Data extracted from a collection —
• • • •
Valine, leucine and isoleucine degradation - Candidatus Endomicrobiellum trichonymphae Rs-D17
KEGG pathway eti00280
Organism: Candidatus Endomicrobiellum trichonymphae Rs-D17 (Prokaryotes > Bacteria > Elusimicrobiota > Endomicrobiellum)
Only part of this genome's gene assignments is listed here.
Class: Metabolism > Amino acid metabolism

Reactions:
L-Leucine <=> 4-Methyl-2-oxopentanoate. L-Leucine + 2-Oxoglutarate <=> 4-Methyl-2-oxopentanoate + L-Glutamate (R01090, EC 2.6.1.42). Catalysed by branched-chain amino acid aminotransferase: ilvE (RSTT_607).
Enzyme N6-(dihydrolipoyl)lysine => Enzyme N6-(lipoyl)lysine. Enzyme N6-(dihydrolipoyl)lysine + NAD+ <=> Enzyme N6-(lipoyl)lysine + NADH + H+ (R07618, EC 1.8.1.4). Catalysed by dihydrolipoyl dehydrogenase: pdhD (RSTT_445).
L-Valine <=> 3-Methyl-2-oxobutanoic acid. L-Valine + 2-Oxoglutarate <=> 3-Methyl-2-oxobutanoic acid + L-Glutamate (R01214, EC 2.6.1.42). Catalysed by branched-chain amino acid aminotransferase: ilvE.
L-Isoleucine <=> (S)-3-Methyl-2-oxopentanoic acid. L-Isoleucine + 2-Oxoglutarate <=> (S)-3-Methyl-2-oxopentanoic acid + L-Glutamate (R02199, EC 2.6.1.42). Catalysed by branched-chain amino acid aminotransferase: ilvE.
• • • •
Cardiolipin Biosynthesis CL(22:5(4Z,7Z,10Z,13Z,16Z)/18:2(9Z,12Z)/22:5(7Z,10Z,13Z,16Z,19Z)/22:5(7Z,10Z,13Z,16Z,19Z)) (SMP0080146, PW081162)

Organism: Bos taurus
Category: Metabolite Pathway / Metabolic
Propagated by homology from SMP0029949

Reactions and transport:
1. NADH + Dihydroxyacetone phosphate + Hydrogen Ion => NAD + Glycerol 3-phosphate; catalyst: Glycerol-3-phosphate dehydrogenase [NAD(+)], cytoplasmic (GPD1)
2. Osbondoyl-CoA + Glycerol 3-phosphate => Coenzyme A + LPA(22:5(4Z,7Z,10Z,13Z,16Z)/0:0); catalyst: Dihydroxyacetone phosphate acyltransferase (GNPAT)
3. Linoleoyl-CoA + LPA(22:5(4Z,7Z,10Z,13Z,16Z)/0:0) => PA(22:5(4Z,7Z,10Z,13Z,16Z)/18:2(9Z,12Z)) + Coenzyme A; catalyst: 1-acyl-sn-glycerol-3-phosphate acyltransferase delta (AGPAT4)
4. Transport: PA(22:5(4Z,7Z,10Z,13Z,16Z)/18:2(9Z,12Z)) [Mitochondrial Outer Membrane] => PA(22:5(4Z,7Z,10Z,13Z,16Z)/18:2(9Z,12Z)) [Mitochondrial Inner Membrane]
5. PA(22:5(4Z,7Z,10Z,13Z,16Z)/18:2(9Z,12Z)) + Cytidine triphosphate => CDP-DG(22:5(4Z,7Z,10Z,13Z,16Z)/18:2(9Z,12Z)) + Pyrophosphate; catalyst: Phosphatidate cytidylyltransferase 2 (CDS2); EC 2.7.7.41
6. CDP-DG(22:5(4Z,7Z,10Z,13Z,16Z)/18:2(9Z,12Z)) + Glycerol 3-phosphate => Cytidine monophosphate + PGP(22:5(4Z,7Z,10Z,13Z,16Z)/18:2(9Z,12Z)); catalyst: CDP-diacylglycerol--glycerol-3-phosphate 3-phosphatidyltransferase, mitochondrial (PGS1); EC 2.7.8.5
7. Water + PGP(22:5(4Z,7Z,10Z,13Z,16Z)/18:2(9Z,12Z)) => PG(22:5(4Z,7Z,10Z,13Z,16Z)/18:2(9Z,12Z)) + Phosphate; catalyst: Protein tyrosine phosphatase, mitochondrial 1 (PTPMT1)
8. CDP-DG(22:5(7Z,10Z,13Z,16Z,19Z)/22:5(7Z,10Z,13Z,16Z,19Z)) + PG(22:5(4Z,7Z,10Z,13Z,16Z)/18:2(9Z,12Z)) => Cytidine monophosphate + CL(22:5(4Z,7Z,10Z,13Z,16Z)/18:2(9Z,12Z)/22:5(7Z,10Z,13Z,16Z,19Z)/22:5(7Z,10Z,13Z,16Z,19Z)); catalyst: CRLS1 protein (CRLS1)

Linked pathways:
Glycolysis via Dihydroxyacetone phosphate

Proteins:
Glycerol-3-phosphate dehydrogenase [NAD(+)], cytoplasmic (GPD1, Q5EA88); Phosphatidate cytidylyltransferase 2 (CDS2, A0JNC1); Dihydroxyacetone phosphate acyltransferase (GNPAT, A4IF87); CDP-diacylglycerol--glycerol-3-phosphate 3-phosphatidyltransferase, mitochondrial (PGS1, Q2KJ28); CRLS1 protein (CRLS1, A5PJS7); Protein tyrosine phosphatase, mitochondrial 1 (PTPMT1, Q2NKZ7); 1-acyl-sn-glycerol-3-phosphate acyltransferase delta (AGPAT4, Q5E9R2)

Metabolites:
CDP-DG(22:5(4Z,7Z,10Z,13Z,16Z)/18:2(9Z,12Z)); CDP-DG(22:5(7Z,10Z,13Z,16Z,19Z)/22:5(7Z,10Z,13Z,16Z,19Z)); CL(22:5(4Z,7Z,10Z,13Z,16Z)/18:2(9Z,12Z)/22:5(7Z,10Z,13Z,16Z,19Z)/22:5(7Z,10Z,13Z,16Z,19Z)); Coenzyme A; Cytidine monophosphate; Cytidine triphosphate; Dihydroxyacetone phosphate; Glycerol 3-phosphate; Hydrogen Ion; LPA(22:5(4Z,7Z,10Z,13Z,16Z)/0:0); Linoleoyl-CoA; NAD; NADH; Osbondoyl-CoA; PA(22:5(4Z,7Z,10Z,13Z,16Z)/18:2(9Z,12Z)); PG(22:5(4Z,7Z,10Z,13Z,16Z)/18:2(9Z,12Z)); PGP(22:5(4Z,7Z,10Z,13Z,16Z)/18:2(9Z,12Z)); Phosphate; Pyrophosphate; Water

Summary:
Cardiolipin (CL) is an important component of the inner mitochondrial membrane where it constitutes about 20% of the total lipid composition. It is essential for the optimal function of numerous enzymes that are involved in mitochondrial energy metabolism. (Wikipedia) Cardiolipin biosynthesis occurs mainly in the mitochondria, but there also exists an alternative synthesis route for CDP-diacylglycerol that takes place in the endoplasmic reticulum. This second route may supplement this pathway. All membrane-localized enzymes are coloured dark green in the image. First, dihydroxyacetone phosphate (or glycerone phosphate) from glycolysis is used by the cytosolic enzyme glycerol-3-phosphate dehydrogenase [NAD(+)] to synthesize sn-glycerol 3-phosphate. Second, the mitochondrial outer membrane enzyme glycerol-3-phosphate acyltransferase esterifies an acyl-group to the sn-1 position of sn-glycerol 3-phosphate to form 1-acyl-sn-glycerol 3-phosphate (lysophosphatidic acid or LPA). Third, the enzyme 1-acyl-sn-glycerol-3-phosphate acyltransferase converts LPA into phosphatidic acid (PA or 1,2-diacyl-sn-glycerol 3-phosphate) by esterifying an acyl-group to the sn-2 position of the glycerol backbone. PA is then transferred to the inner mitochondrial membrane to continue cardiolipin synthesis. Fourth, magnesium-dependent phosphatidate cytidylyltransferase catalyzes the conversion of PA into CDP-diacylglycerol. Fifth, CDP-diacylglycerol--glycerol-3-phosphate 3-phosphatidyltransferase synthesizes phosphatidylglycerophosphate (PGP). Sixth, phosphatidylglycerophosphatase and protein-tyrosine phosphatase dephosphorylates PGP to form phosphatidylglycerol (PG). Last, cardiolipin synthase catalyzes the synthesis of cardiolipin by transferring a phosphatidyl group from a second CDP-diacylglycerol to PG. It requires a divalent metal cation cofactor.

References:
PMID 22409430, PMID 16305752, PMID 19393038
• • • •
What the task asks — Here the output must be the lines above from the line with "Valine, leucine and" to the line with "L-Leucine <=> 4-Methyl-2-oxopentanoate.", both included, duplicated word for word and nothing else.

Answer below —
Valine, leucine and isoleucine degradation - Candidatus Endomicrobiellum trichonymphae Rs-D17
KEGG pathway eti00280
Organism: Candidatus Endomicrobiellum trichonymphae Rs-D17 (Prokaryotes > Bacteria > Elusimicrobiota > Endomicrobiellum)
Only part of this genome's gene assignments is listed here.
Class: Metabolism > Amino acid metabolism

Reactions:
L-Leucine <=> 4-Methyl-2-oxopentanoate. L-Leucine + 2-Oxoglutarate <=> 4-Methyl-2-oxopentanoate + L-Glutamate (R01090, EC 2.6.1.42). Catalysed by branched-chain amino acid aminotransferase: ilvE (RSTT_607).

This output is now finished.